展覧会タイトルの「点P」とは、数学の問題に用いられる「任意の点P」を「人それぞれの感覚を代入することができる点」と読み替えたものだ。使う関数によって異なる「点P」が導き出される、つまり、同じ経験をしてもそこに生まれる個々の感受は様々に異なる、という展覧会のコンセプトが込められている。

門は本展のねらいについて、次のように語った。「日常においては、物事を結論を求めながら見てしまうことが多い。そうした既存の概念にとらわれず、様々な分野において結論を求めないリサーチを実施してきた。本展が、一人ひとりの感覚の違いをそのまま『点P』として受け入れる試みになれば」。

公園通りに面したガラス張りの展示室Aでは、壁面を中心に光島の作品《さやかに色点字―中原中也の詩集より》(2023-24)が展示されている。これらはすべて触れることができる。木材に釘や鋲などを打ち、そこに光島が「色点字」と呼ぶアクリル絵具とボンドでつくった隆起物を付着させた作品群だ。これは、光島が高校時代に親しんだ中原中也の詩篇から印象に残る一行を選び制作した。
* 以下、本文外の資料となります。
One subsystem of EMBL GEMs Pleurocapsa sp PCC 7327, a genome-scale metabolic model of Pleurocapsa sp PCC 7327: 6 reactions and 8 genes.
The model file names no subsystems; reactions are grouped by the subsystem or pathway that their identifiers have in BiGG, VMH, KEGG or MetaCyc.

- L-Alanine ⇌ D-Alanine in the cytosol. Alanine racemase (EC 5.1.1.1), encoded by WP_015142158.1.
- 2-Oxoglutarate + L-Alanine ⇌ L-Glutamate + Pyruvate in the cytosol. L-alanine transaminase (EC 2.6.1.2), encoded by WP_015142190.1.
- 2-Oxoglutarate + L-Aspartate ⇌ L-Glutamate + Oxaloacetate in the cytosol. Aspartate transaminase (EC 2.6.1.1), encoded by WP_015145303.1 or WP_015145624.1 or WP_041392190.1.
- 4-Phospho-L-aspartate + H+ + NADPH → L-Aspartate 4-semialdehyde + NADP+ + Phosphate in the cytosol. Aspartate semialdehyde dehydrogenase  irreversible (EC 1.2.1.11), encoded by WP_041392801.1.
- L-Asparagine + H2O → L-Aspartate + Ammonium in the cytosol. L-asparaginase (EC 3.5.1.38), encoded by WP_015145736.1.
- L-Aspartate → Fumarate + Ammonium in the cytosol. L-aspartase (EC 4.3.1.1), encoded by WP_015143892.1.

Subsystem: Alanine and Aspartate Metabolism
One subsystem of AGORA2 Streptococcus pneumoniae CGSP14, a genome-scale metabolic model of Streptococcus pneumoniae CGSP14, version 2.01: 11 reactions and 10 genes.

1. 3,4-Dihydroxy-2-butanone-4-phosphate synthase, EC 4.1.99.12
   D-ribulose 5-phosphate(2-) → 3,4-dihydroxy-2-butanone 4-phosphate + Formate + H+  (cytosol)
   Genes: 516950.5.210_6.peg

2. riboflavin synthase, EC 2.5.1.9
   4-(1-D-Ribitylamino)-5-aminouracil + 3,4-dihydroxy-2-butanone 4-phosphate → 6,7-Dimethyl-8-(1-D-ribityl)lumazine + 2 H2O + phosphate  (cytosol)
   Genes: 516950.5.209_8.peg

3. riboflavin synthase, EC 2.5.1.9
   2 6,7-Dimethyl-8-(1-D-ribityl)lumazine → 4-(1-D-Ribitylamino)-5-aminouracil + Riboflavin  (cytosol)
   Genes: 516950.5.211_10.peg

4. Riboflavin Kinase, EC 2.7.1.26
   ATP + Riboflavin → ADP + FMN + H+  (cytosol)
   Genes: 516950.5.1254_19_17.peg

5. FMN Adenylyltransferase, EC 2.7.7.2
   ATP + FMN + H+ → FAD + Diphosphate  (cytosol)
   Genes: 516950.5.1254_19_17.peg

6. diaminohydroxyphosphoribosylaminopryrimidine deaminase (25drapp), EC 3.5.4.26
   2,5-Diamino-6-(ribosylamino)-4-(3H)-pyrimidinone 5-phosphate + H2O + H+ → 5-Amino-6-(5-phosphoribosylamino)uracil + Ammonium  (cytosol)
   Genes: 516950.5.212_2_5.peg

7. 5-amino-6-(5-phosphoribosylamino)uracil reductase, EC 1.1.1.193
   5-Amino-6-(5-phosphoribosylamino)uracil + H+ + NADPH → 5-Amino-6-(5-phosphoribitylamino)uracil + NADP+  (cytosol)
   Genes: 516950.5.212_2_5.peg

8. Ferroxidase, EC 1.16.3.1
   4 Fe2+ + 4 H+ + O2 → 4 Fe3+ + 2 H2O  (cytosol)
   Genes: SPCG_RS08055

9. GTP cyclohydrolase II, EC 3.5.4.25
   GTP + 3 H2O → 2,5-Diamino-6-hydroxy-4-(5-phosphoribosylamino)-pyrimidine + Formate + 2 H+ + Diphosphate  (cytosol)
   Genes: 516950.5.210_6.peg

10. diaminohydroxyphosphoribosylaminopyrimidine deaminase, EC 3.5.4.26
   2,5-Diamino-6-hydroxy-4-(5-phosphoribosylamino)-pyrimidine + H2O + H+ → 5-Amino-6-(5-phosphoribosylamino)uracil + Ammonium  (cytosol)
   Genes: SPCG_RS01035 and SPCG_RS01035

11. GTP diphosphokinase, EC 2.7.6.5
   ATP + GTP → AMP + Guanosine 3-diphosphate 5-triphosphate + H+  (cytosol)
   Genes: SPCG_RS08365 or (SPCG_RS06655 or SPCG_RS06120)

Genes: 516950.5.212_2_5.peg, 516950.5.210_6.peg, SPCG_RS01035, SPCG_RS08055, 516950.5.1254_19_17.peg, SPCG_RS08365, SPCG_RS06655, SPCG_RS06120, 516950.5.209_8.peg, 516950.5.211_10.peg

Subsystem: Vitamin B2 metabolism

10歳の頃に失明した光島は、それ以前にかろうじて見えていた色の記憶がある。そのため、文字を思い浮かべるとき、幼い頃にかすかに見えていた色が、共感覚として想起されるそうだ。本作はこうした色の記憶を言葉にひもづけようと試みており、さらに釘をはじめとした素材の集合に触れることで、手の感覚ともリンクする。中原中也の詩の断片に、文字とは異なる方法でアクセスすることを可能とした作品群だ。